Lynley apretó el auricular del teléfono. Notaba el ardor de la cólera en el pecho.

– ¿Qué le parece una orden judicial?-le preguntó en tono amable.

– Oiga, amigo, no me venga con esas puñetas…

– Le recuerdo, señor Houseman, que al margen de lo que usted pueda pensar, no es un personaje de una novela de Dashiell Hammett.

Lynley podía representarse al hombre con los pies sobre la mesa, una botella de bourbon en el cajón del archivador y pasando una pistola de una mano a la otra mientras sujetaba el teléfono entre el hombro y la cabeza. No andaba muy desencaminado.
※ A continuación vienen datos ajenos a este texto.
Set: BRD-K43620258_3,5-dichloro-2-hydroxy-N-(2-methoxy-5-phenylphenyl)benzenesulfonamide_PC3_24.0_h_80.0_um
Species: Homo sapiens
Database: Harmonizome dataset LINCS L1000 CMAP Signatures of Differentially Expressed Genes for Small Molecules
Set type: small molecule perturbation
Association: gene-small molecule associations by differential expression of gene following small molecule perturbation
Measurement: gene expression by L1000 assay

Increased expression (203):
1060P11.3 AARS1 ABCA5 ACKR3 ACVR1 AKR1C1 AKR1C2 AKR1C3 ALAS1 AREG ARF4 ARFGAP3 ARG2 ARHGEF2 ARMCX1 ARMCX3 ARMCX6 ASNS ASS1 ATF3 ATF4 ATP2B1 BAZ2B BLVRB BPGM
BTG1 CARS1 CBLB CBS CCL20 CCNA1 CCNG2 CCNL1 CCPG1 CD24 CD55 CDC42BPA CDK5RAP3 CDKN1A CEBPG CLCA4 CLDN3 CLGN CPA3 CRY1 CTH CXCL1 CXCL2 CXCL3 CXCL5
DDIT3 DDIT4 DDX10 DNAJB9 DNAJC3 DNAJC6 DSG3 DUSP5 DYRK3 EGFR EIF1 EIF2AK3 EIF2S2 EPAS1 EREG FDFT1 FKBP11 FOXO4 FTH1 FYN FZD10 GADD45A GARS1 GFPT1 GLS
GRB10 GTPBP2 HBEGF HBP1 HERPUD1 HMGCS1 HMOX1 HSPA13 HSPA5 HYOU1 IBTK IFI27 IFRD1 IGFBP3 IL1A IL1B IL6 INSIG1 IRF9 KDELR2 KDM7A KLF4 KRT6B LAMB3 LAMC2
LARP6 LCN2 LDLR MAGED2 MANF MAP1LC3B MARS1 MED8 MFAP5 MICALL1 MIR22HG MSMO1 MTHFD2 NCOA3 NEAT1 NEU1 NIT1 NOTCH2NLA NRCAM NUCB2 NUPR1 PCK2 PDE4DIP PDGFA PELI1
PHGDH PHYH PMAIP1 PNRC1 PPIB PPP1R15A PRAF2 PTP4A1 PTPN12 PTPRG RABAC1 RALA RAP1GAP RAPGEF2 RBKS RCAN1 RCBTB2 REG1A RIOK3 RNF19B RYBP S100A8 SARS1 SAT1 SC5D
SCG5 SEC23B SEC24D SEC61G SEL1L SEL1L3 SERINC5 SERP1 SERPINB2 SERPINI1 SLC33A1 SLC3A2 SLC7A11 SLPI SNX2 SOD2 SPINK1 SQSTM1 STC2 TAF1D TAF9 TARS1 TAX1BP1 TBC1D15 TCEA1
TERF2IP TFE3 TGIF1 TIPARP TMEM41B TNFAIP6 TRIB1 TRIB3 TUFT1 UAP1 UFM1 UGDH UPP1 USO1 VEGFA VPS28 WARS1 WDR13 WDR19 WDR45 WIPI1 WSB1 XBP1 XPOT YARS1
YPEL5 ZFP36 ZNF423

Decreased expression (266):
CIT, KPNA2, EXO1, CDK1, DTYMK, CDC6, KIF23, CDCA3, POLE3, KIF15, DUSP4, KIF14, NDC80, CRIM1, TSPAN6, ADISSP, GINS2, CDKN3, HOXB7, ALCAM, BAG3, DPYSL3, SORD, WEE1, SNRPD1,
MSH2, DNA2, SRSF1, AKAP7, TRIP13, AK4, HMGB2, PLK1, ECT2, CDCA4, POLR3K, CCNB1, SPAG5, PEBP1, SIVA1, TSPAN4, DNAJC9, AKT1, ARHGDIB, SUMO3, TACSTD2, HSPB8, DTL, TAGLN2, SHCBP1,
WDR1, AURKB, CXCL11, ARL6IP1, TYMS, HELLS, STIL, ATF5, LIG1, TACC3, CCND1, SNRPB, NCAPD3, SMC2, LGALS3BP, LIPA, CBR3, CENPU, SNX10, ZWILCH, TNFSF10, SPC25, HOXA10, CENPM, CAV1,
TYRP1, PLK4, MCM6, SPDEF, PTTG1, CDK2, CHEK1, HOXB6, MKI67, MXRA5, FANCI, CENPF, NREP, CHAF1A, NCAPG, TMPO, KIF20A, ENO1, TK1, ABHD2, CCN1, CEP55, CALM3, PRIM1, ATAD2,
NCAPH, ASF1B, GTSE1, STMN1, DNMT1, MCM4, KIF4A, PGAM1, NUSAP1, SKP2, CKB, FBXO5, CCNF, KIF18A, A2M, STRA13, FASN, HPRT1, LUM, TRIB2, CKS2, GINS1, FKBP1A, KIF18B, BUB1,
CCNB2, STIP1, FBP1, FOXM1, EPB41L2, MELK, HADH, FLNA, MCM3, PRC1, NME4, MCAM, SPDL1, KIF11, TMEM109, EMP2, FEN1, PBK, H2AX, SLC29A1, UNG, HJURP, LMNB2, FLRT2, DSCC1,
VRK1, PSRC1, BIRC5, ORC6, BACE2, TUBB, PARPBP, RFC3, CDK2AP1, ASPM, CENPA, RANGAP1, CENPE, CLEC2B, RAC2, CDCA8, CCNA2, SLC16A3, DLGAP5, JPT1, ID2, SMARCA4, HS3ST1, PCLAF, CXCL9,
MSMB, NEIL3, NDC1, RNASEH2A, POLE2, PIMREG, RAD54B, KIF2C, KIFC1, COL4A2, MCM2, DKK1, SNRNP25, CKAP2, MTHFD1, RAD51AP1, AZGP1, SMC4, WWTR1, OIP5, TTK, MCM7, HMMR, AURKA, MYBL1,
GPI, EFEMP1, UBE2C, PCNA, POLR2L, HOXC6, B3GNT1, MYL9, GMNN, NR2F2, ICMT, RRM2, TFRC, CD44, KIF22, ANP32A, NR2F1, DHFR, SRSF2, SLCO4A1, ARHGDIA, H4C3, TMEM14A, CENPN, LAPTM4B,
CRYBG1, RFC5, NEK2, DUT, TPX2, MBNL1, UBE2S, BUB1B, DEPDC1, CDT1, LSM4, TGM2, PRPF31, MAP2K3, RRM1, CSE1L, KIF20B, TFDP1, CCNE2, HSP90AB1, RGS2, RAD51, CRYZ, MCM5, ZWINT,
PPIF, TOP2A, RACGAP1, TUBB4B, MARCKSL1, NUP62, CD320, CXCL10, MCM10, BNIP3, SUV39H1, E2F8, DNM1, LMNB1, MAD2L1, CDKN2C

Harry Houseman miró a través de la sucia ventana de su despacho, encima de la barbería Jackie, en la plaza Trinity Church de Richmond. Caía una lluvia ligera, insuficiente para limpiar la ventana pero que bastaba destacar más la suciedad, y el detective se dijo que hacía un día de perros. Se había propuesto ir en coche a la costa -una dama de Whitby estaba muy deseosa de llevar a cabo una seria investigación privada con él-, pero el mal tiempo le había puesto de mal humor. Y bien sabía Dios que en aquellos días necesitaba tener cada vez más ánimo para que su virilidad respondiera como se esperaba de él. Sonrió, mostrando un diente con una corona metálica mal engastada que daba cierto aire de pirata a su aspecto por lo demás mundano: cabello castaño mate, ojos oscuros, piel cetrina y la incongruencia de unos labios llenos, sensuales.